CourtNebraska Supreme Court

Syllabus by the Court

1. In appeals from the District Court to the Supreme Court in suits in equity, it is the duty of this court to retry the issues of fact involved upon the evidence in the record and upon such trial de novo reach an independent conclusion.

2. When a soliciting agent of an insurance company and the insured mutually agree upon the terms and conditions of the insurance contract, and the policy, later issued by the company, omits one of the essential elements of the contract, which is not discovered by the insured until after a loss occurs, he may then have the policy reformed so as to express the real agreement of the parties.

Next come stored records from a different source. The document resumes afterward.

Increased expression (785):
SERPINB2, KRT34, PRR9, KRT17, ATP6V0B, PSMD2, HRNR, CDPF1, ESM1, TXNRD1, TAGLN, KRTAP2-3, KISS1, TM4SF1, DEF8, CLU, YBX3, EIF1, GLRX, CLTB, CCN2, SSR3, MMP10, PGK1, CTSB,
GAST, MTCH1, IER3, FOXD1, EEF1A1, SLAMF9, AKR1C1, KRT6A, PLAUR, OCIAD2, PHLDA3, CXXC1, SUGCT, RPL13A, SIGLEC15, GSTP1, NDRG1, TMEM156, SMAGP, GDF15, SLC2A3, DUSP12, PSMD3, PSMB5, TAF13,
TPI1, MYL2, IGFBP7, TRNP1, BLVRB, RNASE7, TMBIM1, CD44, RPL19, CXCL8, SRXN1, SLC2A1, RPL18A, CXCL3, PPP1R18, RPS18, RPL23, RAB5IF, AMPD2, HKDC1, AKR1C2, GABARAPL1, MAFK, NCF2, P4HA2,
CAMK2N1, JMJD6, RPS19, SAV1, HLA-B, RPS11, CCL3, PLK3, ATOX1, PRDX1, SPANXB1, FTL, AUP1, TNIP1, MMP3, ARID5A, IGFL2, RPL18, MFAP5, PPY, CYP4F3, METAP2, MAFF, RPS4X, UPP1,
RPL5, GLIPR1, ADRM1, DUSP3, TNFSF9, NECTIN4, UBA52, SPNS1, TNFAIP1, SCG5, CSRP1, RHOC, FTH1, SERPING1, WBP2, MMP1, SERINC3, SHC1, MAP1LC3B, PPP1R15A, PROCR, FAM162A, PHC2, RPL8, PRDM1,
NRG1, CMTM3, MSX1, SYTL3, FKBP1A, WIPI2, AREG, POP7, CD59, PEA15, POLR2F, SH3BGRL3, TMEM115, S100A9, OPN3, MYL6, SPANXA1, EID3, EPHA2, TAC4, DLGAP4, HEPHL1, EMP1, AEN, ITGA2,
CLIC1, SOWAHC, ATG101, SLC52A2, STK17A, GPN1, ADM, IER5, FRMD6, HLA-E, SQSTM1, CHRNA9, NENF, GABARAPL2, MAP1LC3B2, SERP1, RPL4, NRIP3, HERPUD1, AVPI1, NDUFAF8, IL11, IL33R, ZBED2, CDC37,
RGS3, SMYD3, RRP12, YRDC, EDN1, TMEM208, OSER1, RPL27A, PIM3, PLAT, PLIN3, LRP10, EVA1A, TPST1, SLC3A2, KLHL21, SRGN, LOC112694756, ZFAND2A, SELENOM, DAD1, MCL1, ARFGAP1, SLC25A37, ZNHIT1,
FGF5, TOMM20, IL24, RNF114, OSGIN1, NME2, MRPL34, TPT1, EXOSC4, NME1-NME2, RPLP2, ABHD4, MAFG, TIMP1, TXN2, ERRFI1, FAM32A, SPHK1, PELO, MRPL14, RSL24D1, DUSP14, ITM2C, NAT8, SH2D2A,
NR4A1, HMOX2, NSMF, RPS3, CD63, RHOB, PCID2, RELT, GUK1, CREB5, CYFIP2, KRT81, EIF3I, FOSL1, TRIB1, DUSP7, SMIM3, PSMC3, SEMA7A, RGMB, PDLIM4, EEF1AKMT4, SESN2, PLCXD2, REXO2,
FXYD5, ZFYVE27, TUBA4A, KLHL36, LPXN, ITGB5, PROSER2, HMOX1, ATP6V0E1, GRN, NDUFC2, STOM, IP6K2, FN1, DCLK1, ITGA5, SERINC2, TSPAN5, ZNF114, MKNK2, GADD45GIP1, MEAK7, MLF2, SF3B6, NLRP3,
LAMB3, BNIP3L, LTBR, STMN4, ERGIC3, GLCCI1, VGLL3, OSBP2, TMEM167B, BLOC1S2, HEXIM1, SOD2, EIF1AD, FOXF2, GRAMD1B, S100A11, UQCRH, PSMB7, CENPT, FAU, DST, ZDHHC18, CRYBG2, BAG1, GNG11,
TMOD1, PPIF, MRPL13, NACA, TSC22D4, RHOF, SLC1A5, OSMR, ORMDL3, CCND2, RPL15, EMC3, ATF3, TWNK, UBXN1, RPSA, KCNH8, SMIM29, AKIRIN1, BTG2, KCNG1, DERL1, PTS, NXF1, YPEL5,
MAP7D1, RACK1, ASB6, BATF, TRIM54, GLTP, SERTAD1, CRYAB, SLC38A1, CCL4, PDPN, SFTPA2, BMP2, LRRC38, MAX, GADD45A, HBEGF, ZNF581, PPP3CA, UFD1, DDX41, BAG3, BTN3A3, ANKRD39, GAPDH,
PMAIP1, BCL2A1, IDH3G, BYSL, CST7, SRP14, ARPC2, PLEKHB2, TUBB2A, RORA, EBNA1BP2, SPANXA2, LAMC2, BNIP3, DOCK4, EEF1B2, GPATCH4, NKD1, RPL28, EHD1, KIF3C, EIF3C, CLEC1B, COXFA4L3, PGF,
BCL11B, SAP18, POLR1D, CDC34, TMEM171, PFDN5, RPL27, LY6K, GSTO1, GSR, BBC3, MIMS1, COMMD3, MRGBP, IL18, CANT1, RPS16, MRPS15, SNRPD2, CPLX2, CCDC50, CLPTM1, EGFL7, DNAJB1, SLC7A11,
SPRED3, CSNK1E, IFT20, PSMB4, SYPL1, DMBT1, PMEPA1, SUPT7L, UBE2M, COX14, DDA1, TPRG1L, LRRC8A, SNU13, FRMD8, GCNA, TRAPPC3, TNFRSF10B, CREM, HEBP2, SLC39A13, RPL38, BCAP31, DDIT4, EIF3L,
DAB2, C14orf119, CDR2L, MMP14, GCLM, NR4A3, ARHGAP22, HLA-C, UGDH, SGK1, CYB5R1, MGAT5, RPLP1, ATP6V0C, TNFRSF12A, EIF5A2, STX1A, UBE2J2, SARAF, COX5A, ATP1A4, VGLL4, CYSTM1, RIPOR1, NECTIN2,
ENO1, ADAMTS6, ZNF598, MORF4L2, BCL2L1, BAK1, ARG2, HINT1, CMBL, SAT2, S100A10, MFGE8, MYL12A, HSPB8, LAMA1, SLC20A2, ZMIZ2, IMP4, TMUB2, ANTXR2, ANXA1, CARD6, COMMD7, INSIG2, EIF6,
FAM241B, LAYN, RPL35, NQO1, USP36, CDK5RAP2, GPAT4, EIF3F, COMMD5, EIF3D, YPEL2, PANX2, DCDC2C, BLCAP, OLIG2, CD55, CSRNP1, HLA-A, MAST4, COQ10B, DPH3, SCYL1, TMEM70, CAPN2, TNFRSF1A,
COX4I1, SDHB, PINK1, RPS10, FZD1, CYTH2, FLYWCH1, WFDC3, SAMD4B, RPS24, MARK4, DNMBP, CBR1, MCAM, CORO2B, DUSP5, CLDND1, ANKZF1, PSMC4, MAPK1IP1L, SAMD8, NKIRAS2, MCFD2, RND3, FOS,
TYRO3, CNPY2, TIMP3, MAGEA12, EMC7, AMMECR1L, OAF, PLA2G15, EEF1D, HGS, SOD1, RPS7, RAB11FIP5, B4GALT3, SIRT2, WDR1, MYCT1, ABTB1, LAMC1, UBE2A, OPTN, RPS21, PPP2CB, ADAMTS16, NOP53,
CIAO1, CYP4F11, MOSPD1, PI4K2A, VKORC1, LDHA, MFF, EIF5, RPS8, KRT10, SAP30L, TUFM, FXYD2, XDH, RFTN1, CCL20, SERPINB8, UBALD2, ETV3, RPS27L, KDELR2, ZNFX1, LSM10, SUPT4H1, PPP2R5B,
EIF4A3, UBAP1, CIAO2A, LZTS1, CALD1, ARL8A, GFPT2, FASTKD5, FAM177A1, SLC66A1, HMGXB3, RPS3A, MRFAP1, CALCOCO2, GNGT2, RAB21, SMOX, GIT1, C19orf53, FJX1, RELA, HSPA14, RPL37A, KIFC3, HRAS,
CCL26, SORBS2, TBC1D9, TRIM26, LRRFIP1, ISCU, PTPRH, SLC12A8, SAMD4A, C19orf33, SNX11, NR2F2, ATP6V1D, SLC35E4, KLC3, SPRY2, RPL9, MED15, PFDN2, RCL1, CTPS1, CDK2AP1, NACA2, RAMACL, RNMT,
MYDGF, ZFAND5, UTP25, DOHH, MYH16, RPS27A, ARPC5, RPL30, RPL36, DGKA, DUSP18, INF2, FCRLB, ELOVL1, NOP16, FST, NRBP1, RXYLT1, TP53RK, DEDD2, VASP, RPL14, MAP2K3, TKT, GPRC5A,
TRAF4, RDH11, TRMO, ANOS1, KLHDC8A, PTRH2, RNF181, RPL29, TMBIM6, DSEL, NECAP2, EMILIN2, CD274, HSP90AA1, GPATCH11, ZNF90, ADPRHL1, RAB22A, CEBPG, PTGES, COL13A1, BTG1, SEL1L3, ZC3H12A, WIPI1,
GOLGA7, RIMKLA, NFE2L1, KIF9, ZNF792, RIPK2, RGS4, SLC6A6, MAP3K7CL, GRB2, FOXF1, DHRS7, LAMTOR5, RHEBL1, CHIC2, BDP1, KLF9, PEX11A, NPC1, DAPK3, FLRT2, RPS2, S100P, RPL26, VCP,
GBA2, RAB20, VTI1B, ATP5MG, AMIGO2, BNIP2, DHX34, AP1S1, DAGLB, ISCA1, SYF2, YWHAG, MT2A, RAB13, PSMA5, CISD1, CCDC92, FGF1, WSB1, ANKRD1, CTU1, LARP6, DPCD, ADIPOR1, LEPROTL1,
SUPT5H, AFAP1, CTSL, RPS25, IPO13, CHST1, OTULINL, ENTPD7, DSTN, ITPRIP, DYNC1H1, ZNF570, FAM219A, CTTNBP2NL, KRT75, BRF2, SCEL, NT5C3B, PARD6G, HMGA1, WDR45, IRGM, PES1, PURA, GNAS,
IFFO1, SEC61G, TUSC2, DOCK5, PRDX4, TM2D2, TPST2, INSL4, NDEL1, NME1, TXNL4A, CACNA2D4, RAB5C, BAZ2A, RAB32, ODAPH, ZNF579, SLC49A4, UNKL, ZNF593, SPANXN3, AKT1S1, TMEM41A, SMIM13, KHDRBS3,
BORCS7, HBP1, IER2, MOGAT1, ATP6V1G1, NSA2, PTHLH, CRISPLD2, NOSIP, EDARADD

3. In an action for reformation of a written instrument, the burden rests upon the moving party of overcoming the strong presumption arising from the terms of the written instrument. To sustain that burden of proof, evidence that is plain and convincing beyond reasonable controversy is required. A mere preponderance of the evidence is not sufficient.

Ray C. Simmons, Fremont, for appellants.

Winkle & Allphin, Columbus, for appellees.

Heard before WHITE, C.J., SPENCER, BOSLAUGH, McCOWN, NEWTON, and CLINTON, JJ., and BUCKLEY, District Judge.

McCOWN, Justice.

This is an action for reformation of an automobile insurance policy by the addition of a provision for $5,000 death indemnity coverage and the removal of a limitation of $1,000 for funeral expenses under the medical coverage provisions. The trial court found generally for the plaintiffs on the death indemnity coverage issue and against them on the funeral expense limitation issue, and entered judgment for $5,000, plus interest and attorney's fees. The defendants have appealed and plaintiffs have cross-appealed.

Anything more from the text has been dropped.